I have these moments of intense emotion, where I get a glimpse of the extravagant love of our heavenly Father and it literally takes my breath away.
My week has been stressful and I have a tendency when I feel stressed, anxious, and fearful to keep God at an arms length. When the whole time, I know my heavenly Father is looking at me and saying, "let me love you."
Today I came back to my dorm room burned by this week, sleepless nights, crappy test grades, bad attitudes, and feelings of low value. I layed on the floor in my dorm room and just began to call out to God. When we allow Him, he orchestrates our time together so perfectly. It just so happened that I was listening to this song:
http://www.youtube.com/watch?v=KW7CD29V4tU&feature=feedrec_grec_index
and my heart began to overflow with emotion and desperation...all the feelings, time, heart ache, stress, anxiety I had been feeling all week that I had kept from Him came flooding out. As I was listening to this song I was overwhelmed by God's grace.
I have these moments where I realize the weight and pevertedness of my sin and how my sin peverts the name of Jesus.....but a lot of times I sit in a place of self-condemnation instead of worshiping God for his merciful grace.
I let this song rush over me and the words filled my soul.
I opened my Bible and felt the need to read Hosea, listen to the words of the Lord and reflect on His great mercy and love:
"She has not acknowleged that I was the one who gave her grain, the new wine and oil, who lavished on her the silver and gold which they used for Baal." (hosea 2:8)
"She decked herself with rings and jewelry and went after her lovers but me she forgot" declares the Lord. "Therefore I am now going to allure her; I will lead her into the desert and speak tenderly to her. There I will give her back her vineyards, and will make the Valley of Achor a door of HOPE." (hosea 2:13-15)
"I will show my love to the one I called, 'Not my loved one.' I will say to those called, 'Not my people, 'You are my people'; and they will say, 'You are my God.' (hosea 2:23)
as fallen humans we do a fantastic job of putting walls between our hearts and the Lord...whether its fear, stress, school, friends, relationships, status, body image, insecurities.... But know that your Father in Heaven is looking at you saying, "Let me love you...let me heal you...allow me to change your life"
I'm an art student consumed with God's love, figuring out the Fathers heart...in college.
Thursday, April 21, 2011
Tuesday, April 12, 2011
I want more.
http://www.youtube.com/watch?v=7NlJr6TE7b4&feature=player_embedded
I encourage you guys to listen to this while you read my simple thoughts...
I was at the prayer house tonight and I was just thinking about how I've lived my life....scared. Fearful of what I lack...fearful of what I could be. So this is me, stuck in this weird, awkward place where there is no movement. I think a lot of us are like that- we love God, but we're scared.

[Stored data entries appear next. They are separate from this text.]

Organism: Homo sapiens
Source: Enrichr library Rummagene transcription factors
Set type: gene sets mined from supplementary tables of open-access papers
Resource: https://rummagene.com/

Genes (32):
SDCBP, INSIG2, ANK3, EGFR, CNTN1, LAMA3, S100A7, S100A7P3, NCOA1, NR1I2, COPS5, TNIP1, THRA, NR4A2, REG3A, REG3G, SPARC, TGM2, SCAP, TP53, SCHIP1, NDRG1, PRKCA, PRKCG, FGF2,
S100A7A, CASK, RXRB, EPHB2, THRB, S100B, PRKCB

Gene set: PMC4122099-651954.f1.pdf-79-THRA THRA
Study: PMC4122099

I was thinking about my heart and how my fear derives from my orphan mentality. I think we all in a way have an orphan mentality- the fact if we have a biological father on this earth or not is not the point. I was thinking about my fears of not being protected or guarded, my fears of being exposed- not taken care of. Not seen as valuable or precious, treasured, or nurtured. We all have our orphan-like thoughts.
I read this in ephesians:
"For he CHOSE US in him before the creation of the world to be HOLY and BLAMELESS in his sight. In love he predestined us to be ADOPTED as his sons(and daughters) through Jesus Christ, in accordance with his pleasure and will- to the praise of his glorious grace, which he has FREELY given us in the One he loves. In him we have REPDEMPTION through his blood, the forgiveness of sins, in accordance with the riches of God's grace that he lavished on us with all wisdom and understanding." Ephesians 1:4-8
In my Women's Studies class we are giving Identity Projects where we are required to stand in front of the class and talk about who we are....(mine is on Friday, I will post the video here on Friday!)

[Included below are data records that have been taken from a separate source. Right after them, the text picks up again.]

Organism: Xenopus tropicalis
Source: Alliance of Genome Resources disease annotations
Evidence codes: IEA electronic annotation

Associated genes (1):
- cfap53 (cilia and flagella associated protein 53): implicated via orthology, IEA based on CFAP53 (Hsa)

Disease: visceral heterotaxy 6
A visceral heterotaxy that is has material basis in homozygous mutation in the CCDC11 gene (CFAP53) on chromosome 18q21.
Identifier: DOID:0051020
Synonyms: HTX6; Visceral Heterotaxy 6, Autosomal
Parent terms: is a autosomal recessive disease; is a Visceroatrial Heterotaxy, Autosomal Recessive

One of my classmates got up and talked about how he was shuffled through foster care for his entire childhood and how he never felt wanted.... my heart broke for this guy but at the same time it rejoiced that we are no longer desperate orphans who are seeking to fill their voids with anything of this world. We are filled by the blood of Jesus! God has adopted us, we are not in foster care being tossed from adult to adult....we are chosen. We are taken in. We are His. Accept his grace, his mercy....accept his adoption.